Para quienes tienen una edad, hay elementos que les son familiares en el recuerdo, y los más jóvenes tendrán ocasión de indagar la maravilla que era una Underwood, una máquina de escribir sostenida en un chasis capaz de aguantar una tonelada, una marca de cigarrillos muy popular y hoy desconocida, Rumbo Blanco, o el lacre para sellar un envío con las mayores garantías. La mayor parte de esas cosas han sido sustituidas por otras de la misma especie o bien han desaparecido porque sus funciones son asumidas por tecnologías que entonces eran ciencia-ficción. Del lacre al burofax o la firma electrónica hay un abismo de conceptos, y sin embargo responden a la misma finalidad garantista y tampoco han pasado varios siglos desde que lo habitual entonces hoy es solo memoria.

 

Jesús Ibrahím Chamali escribe relatos aparentemente lineales, pero cuyos márgenes están revestidos de la historia de lo que fuimos, que es el origen de lo que somos. En el momento de escribir esta nota, estamos impactados y confusos por la pandemia del Covid-19, y el nuevo tipo de vida que se trata de imponer nos parece frío y distante, pero no es mayor su diferencia con lo anterior al virus que el tipo de relaciones que teníamos asumidos como permanentes con lo que fue nuestra niñez, otro mundo, otra manera de mirar el mundo, incluso otros valores en muchos aspectos de la vida. Si antes de la pandemia estos relatos se leían dando un paso atrás, ahora tenemos que dar dos, porque las relaciones, generalmente, cambian sin que nos demos cuenta, pero en una situación como las consecuencias de todo tipo del Covid-19 los cambios son instantáneos; por eso entrañan mayor dificultad para ser asumidos, porque parecíamos diseñados para lo que éramos hasta marzo de 2020.

 

El autor de estos relatos ha tenido siempre una relación muy cercana con la literatura, incluso con la crítica, y un ejemplo es que sus manos están en la creación de la revista Dragaria, junto a las de Mayte Martín y al influjo de maestro de publicaciones que fue el llorado Manuel Almeida.
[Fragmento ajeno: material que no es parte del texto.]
Organism: Mus musculus
Source: Enrichr library TargetScan microRNA 2017
Set type: predicted targets of a microRNA
Resource: http://www.targetscan.org/

Genes (392):
Eif4e3 Pou3f2 Septin5 Clasp1 Lbr Bach2 Pde11a Usp7 Tradd Wipf2 Fam20b SCD5 Atp9a Matcap1 Aff4 Nsd1 Bdkrb2 Ppp1r10 Ptgdr Gal3st3 Srprb Camkk1 Vti1a Lynx1 LGALS7B
Inpp5a RABL2B Nrarp Bbs1 Sema7a Dip2c Ppargc1a Capn5 BAGE2 Ncoa3 Ssh1 Vash1 Clmn Plxdc2 Gpr26 Rrp15 C15ORF52 Ntsr1 Epdr1 Tmtc2 Git2 Lin28a Ss18 Batf Vps36
Syndig1l Grpel1 Cd2ap Tent4b Rom1 Repin1 Pard3b Tcf21 Mcat Cngb1 Dcaf8 Bcl11a Irs2 Gfra1 B3gat1 Acvr2b Gprc5b TMEM189-UBE2V1 Grem1 Ddost Awat1 Mycl Rbfox1 Dapk1 Mtfmt
Amd1 Mcu Arhgap23 Ppp1r12b Cyp26b1 Rhcg Ppcs Anxa6 Rab15 Rad18 Scube3 C10ORF55 Rbm24 Lmln Marchf2 BAGE5 Prkch Cttnbp2nl Mtx3 Synrg N4bp2 Tor1aip2 Usp48 Bsn Spock2
Rexo4 Tbx5 Gpank1 Ptpn3 Xirp1 Megf10 Macf1 Hoxb8 Fermt2 Xpr1 Pla2r1 Ntng2 Ntrk2 Taok2 Pgap3 Sh3rf1 C1QTNF8 Zfp553 Hk1 En1 Ece1 Cnot6l Auts2 Rpl22 Lgmn
Nipsnap3b Ttc7 Rgs6 Igf2r C18ORF25 Mucl3 Snx18 Spire1 Jph1 Vegfa Akap10 Nrp1 Aifm2 Galnt11 Itga2 Kif21b Zfp36l2 Rassf8 Bcat2 Slurp1 Trim13 Pygo2 Stxbp5l Cdk6 Cacng7
Sec24c Slc2a4 Rgma Mms22l Dym Pef1 Zdhhc21 Rab3gap2 Ankrd33b BAGE3 Pkp3 Dcc Slc25a1 Smpd3 Enah Nfat5 Ptgfrn C1s1 Slitrk5 Chrna1 Iglon5 Ankrd13b Stn1 Npr3 Mafk
Tlk2 Phactr4 Tob2 Syngr1 Dlgap1 Ndst1 Gadd45b Gpc1 Taok1 Pclo Sstr1 Kctd6 Gosr1 Nt5c3 Tyw3 Ip6k1 Shank3 Kremen1 Chmp2b Pds5a Szrd1 Anks1b Faim2 Polr2a Il17ra
Arfgap3 Tssk6 Baiap2l1 Exoc3l4 Mfsd1 Tmx2 Ing3 Med9 Pcyt1b SMIM21 Irf4 Sema3d Zbtb22 ZNF197 Ticam1 Rabl2 Mlx Tsga13 Zic1 Ndor1 Pou6f1 Ccn1 E2f3 Kcmf1 Foxl1
Rnf150 Stard8 Ino80 AQP10 Zfp41 Foxp4 Psen1 B3galt4 Atxn7l3b Fam163a Myh9 Nrip2 Nudt19 Slc35f2 Bbs4 Thy1 Lgals7 Pitpnm3 Ski Nin Chchd4 Paip2b Pkm Sfmbt2 TVP23C
Grk3 Cep135 Amigo1 Zscan2 Tnrc6b Slc10a4 LINC01600 Cnn3 Klhl29 Mrc2 Ulk1 Cdk8 Gpr161 Gna13 Flt4 Slc15a2 BAGE4 Ephb2 C22ORF23 Nos1ap Gpr156 Myo1e Arhgap44 Slc5a6 Gfod1
Fnbp1l Shisal1 Dock5 Six2 Dmrta2 Cnnm3 Sdr42e1 Mocs1 Nfix Rsu1 Mcfd2 Ppargc1b Rbm38 Cyb561d1 Ifnlr1 Fam43a Slc1a1 Dnah11 Nt5dc3 Cbln1 Ttll4 Paqr7 Pbx2 Tmem63c Rpl31
Casz1 Fam91a1 Gabrb2 Commd3 Zfp618 Arhgap26 Ca5b Abtb2 Ube2v1 Prmt6 Rbm20 Dtx1 Arhgdia Rgs9bp Tmem163 Abcg8 Tmem50b Hipk2 Mcf2l Top1 Ahctf1 Klhdc10 Slc38a1 Kit C10ORF76
Rnf20 Tm4sf1 Cntn3 Lrp8 Mturn Mapk10 Homez Sirpa C1ORF146 Zbtb7b Pgbd5 Mtg1 Commd7 Keap1 Ttc23l Cpeb3 Zfp385b Gas2l1 Grp Ier5l Rspo1 Best3 Efna2 Trpm7 Tmem41a
Zxdb Necab1 Rabgef1 Nsl1 Nipa1 Josd1 Nav3 Ubac2 Tmem109 Klhl18 Arhgap39 Rbm22 Pgrmc2 Mapk14 Igdcc4 Lsm14b Ap2b1 Wscd1 Pax5 Grip2 Aqp2 Tnk2 Zbtb34 Med28 Chrna3
Cep63 Vps13c Ntm Spryd3 Plekhg3 Yipf6 Ank Lrp6 Mark1 Tfcp2 Galc Kctd12 Wdr81 Rnd1 Lrrc10 Frs2 Svop

Gene list: mmu-miR-1249
# hsa-miR-525-3p

Organism: Homo sapiens
Source: Enrichr library TargetScan microRNA 2017
Set type: predicted targets of a microRNA
Resource: http://www.targetscan.org/

Genes (464):
AATF ABCC5 ACSS1 ACTB ADAMTS6 ADAT2 ADM5 AFAP1 AGPAT5 AHCYL1 ALPG ANK1 ANK3 ANKRD23 ANKRD52 AP1M1 APOLD1 AQP5 ARHGAP35 ARSA ASAP1 ASB13 ASCC2 ATF5 ATP5IF1
ATP6V1B2 ATP8A2 ATXN3 AXL B3GALT6 B3GAT1 B4GALT1 BAIAP2 BCAR1 BCORL1 BET1L BLCAP BTN2A1 C10orf55 C1QTNF8 C22orf23 C2CD4C C3orf70 CABIN1 CACNA2D2 CACNG8 CBX6 CCDC127 CCDC74A CCDC74B
CCDC88C CCND3 CCR5 CDC16 CDH11 CDK5RAP2 CDK6 CDS2 CEACAM7 CFAP410 CFC1 CHD5 CHERP CHGA CHRNA4 CHST3 CLMN CLYBL CMKLR1 CMPK1 COL17A1 COL5A1 CPN2 CPPED1 CROCC
CRTC1 CRY2 CSDE1 CSNK1G2 CTNND2 CTSB CYB561 DAB2IP DAG1 DDN DDX21 DDX31 DENND11 DGKZ DISC1 DLC1 DLG2 DLGAP2 DLX2 DNAJB2 DNAL1 DOCK8-AS1 DPF1 DUSP15 DUSP19
EBF1 EDC3 EEPD1 EFNB1 EFR3B EGR1 EGR3 ELFN2 ELOVL2 EMILIN3 ENGASE EPHB4 EPOP ERC2 ESRRB FAM13A FAM228A FAM53A FAM89B FAM91A1 FBXO34 FBXW5 FFAR3 FGB FHIP2B
FLYWCH1 FNBP1 FOXD1 FOXE1 FOXN3 FOXO3 FRG2 FSD2 FSTL1 FXYD5 GFI1 GGNBP2 GID8 GINS4 GJD3 GLYCTK GM2A GMEB2 GNA13 GNA15 GNB4 GNL1 GPR107 GPR65 GPR88
GPRIN1 GRB10 GRID1 GRIK3 GRK2 GSTM3 GTF2I H2AJ H2BC21 HABP2 HAP1 HES1 HES5 HIP1R HIPK2 HLX HOXC5 HOXC6 HOXC9 HRH3 HS6ST1 HSD11B1L HSPA12B ICA1L IER2
IGF2BP1 IGF2R IKBKB IKZF1 IL22RA2 INHBB IQCE IRF1 IRGQ IRX5 ISCU ISLR2 JMJD4 KCNA5 KCNJ10 KCNK13 KCNQ5 KDELR2 KDELR3 KDM4B KIAA1755 KIF13B KLF13 KLHDC10 KLHL28
KLLN KPNB1 KRT85 KSR2 LCN15 LDAH LHFPL3 LPIN1 LRCH2 LRPAP1 LRRC8A LSM14B LSS LTBP2 LTK MAB21L3 MAEA MAGEA4 MAGI2 MAML1 MAP4K2 MARVELD1 MATCAP1 MAVS MBOAT2
ME1 METTL16 MICOS10 MLST8 MN1 MPRIP MTG2 MTUS2 MYCL MYO5A NACC1 NAP1L5 NCALD NDFIP1 NDUFS3 NEIL2 NEURL1B NGB NKAIN3 NKPD1 NKX3-2 NOL12 NOS3 NPAP1 NRL
NTN1 NTNG2 NUCKS1 NUDCD3 NUFIP2 NUMA1 OLIG1 OR2C3 OSGIN1 PAK4 PAPOLA PARD3B PARD6G PCYT2 PDCD10 PDK3 PDLIM5 PDPK1 PDX1 PDXK PDZD7 PEAK1 PGP PHC2 PHLDA2
PHLDB1 PIP5K1C PITPNM3 PITX1 PKN2 PLCG1 PLEKHJ1 PLEKHO2 PLIN1 PLXNB3 PML PNPO POM121 POM121C POTEF PPP1R10 PPP1R16B PPP2R5C PRDM13 PRKN PRP4K PRRC2B PRRG1 PTP4A1 QSOX2
RAB11FIP4 RAB8A RABGEF1 RALGDS RANBP10 RAPGEF1 RBM14 RBM33 RBMS2 RBPJL REPIN1 RFC2 RHOBTB2 RHOF RHPN1 RIMBP3 RIMBP3B RIMBP3C RIMS3 RIMS4 RNASEH2C RNF40 RPA1 RRP7A RS1
RSL24D1 S100PBP SACK1H SACM1L SALL3 SAP30L SAPCD2 SCARB1 SCRT2 SDCBP SDK2 SEC22C SEC62 SEMA4D SEMG1 SEPTIN4 SEPTIN6 SF3B3 SGK1 SGTA SH3BGR SH3BP4 SHC3 SHF SHOX
SIRT3 SKI SLC12A6 SLC16A6 SLC24A4 SLC25A12 SLC25A42 SLC25A48 SLC2A12 SLC37A4 SLC38A3 SLC44A4 SLC48A1 SLC4A11 SLC66A2 SLC7A14 SLC8B1 SLC9A8 SLITRK1 SMAD2 SMG7 SNED1 SNX19 SNX27 SNX29
SOCS3 SOWAHD SOX1 SPN SPNS2 SPPL2B SPPL3 SPRY1 SPTB SRGAP3 ST6GALNAC6 STMP1 STN1 STRN SUN1 SUSD2 SUSD6 SYCE2 SYT11 SYT7 SZRD1 TBC1D22A TBC1D22B TBC1D9 TBXA2R
TCEA3 TCL1A TEC TEKT4P2 TENM4 TEX22 TFAP2B TFDP3 TFF2 THTPA TIGD3 TIPE1 TKFC TLX3 TMEM132E TMEM150A TMEM158 TMEM192 TMEM250 TMTC1 TNFRSF25 TNN TOLLIP TP53I11 TRAF7
TRAM2 TRIM9 TSPAN33 TTBK1 TTC3 TTLL12 TVP23A TXNRD3 UBE2QL1 UBFD1 UNC13A UNC5C USP31 USP48 VANGL1 WBP2 WDR26 WNT10B XPNPEP3 YJU2B ZBTB18 ZBTB45 ZC3HAV1 ZC3HC1 ZFP36L2
ZFPM2 ZFTRAF1 ZIC3 ZIK1 ZNF175 ZNF33B ZNF395 ZNF516 ZNF578 ZNF587 ZNF618 ZNF621 ZNF652 ZNF701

No se trata de alguien que esporádicamente escribe un libro, sino que este libro es el resultado natural de una trayectoria que tenía un camino seguro: la literatura. Por lo tanto, el rigor con que están construidos cada uno de los relatos y la capacidad de ensamblaje unitario de todos no es cosa de un escritor ocasional, sino de alguien que conoce la materia con la que trabaja, porque ha estado toda su vida relacionado con ella.

 

Espero que les guste el libro tanto como a quien esto escribe, sobre todo por los detalles que surgen aquí y allá y que pudieran parecer prescindibles, porque lo que ha hecho Jesús Ibrahim Chamali es un magnífico artefacto narrativo donde nada sobra y todo nos remite a elementos que incluso no están en el relato, pero sí en nuestra memoria colectiva. Que parezca una especie de diario es simplemente una coartada para entregarnos un texto que va a hacernos disfrutar desde sus muchas vertientes, entre las que, por supuesto, tampoco faltan el humor y la ironía. Cuando acaben su lectura, me darán la razón. Que lo disfruten.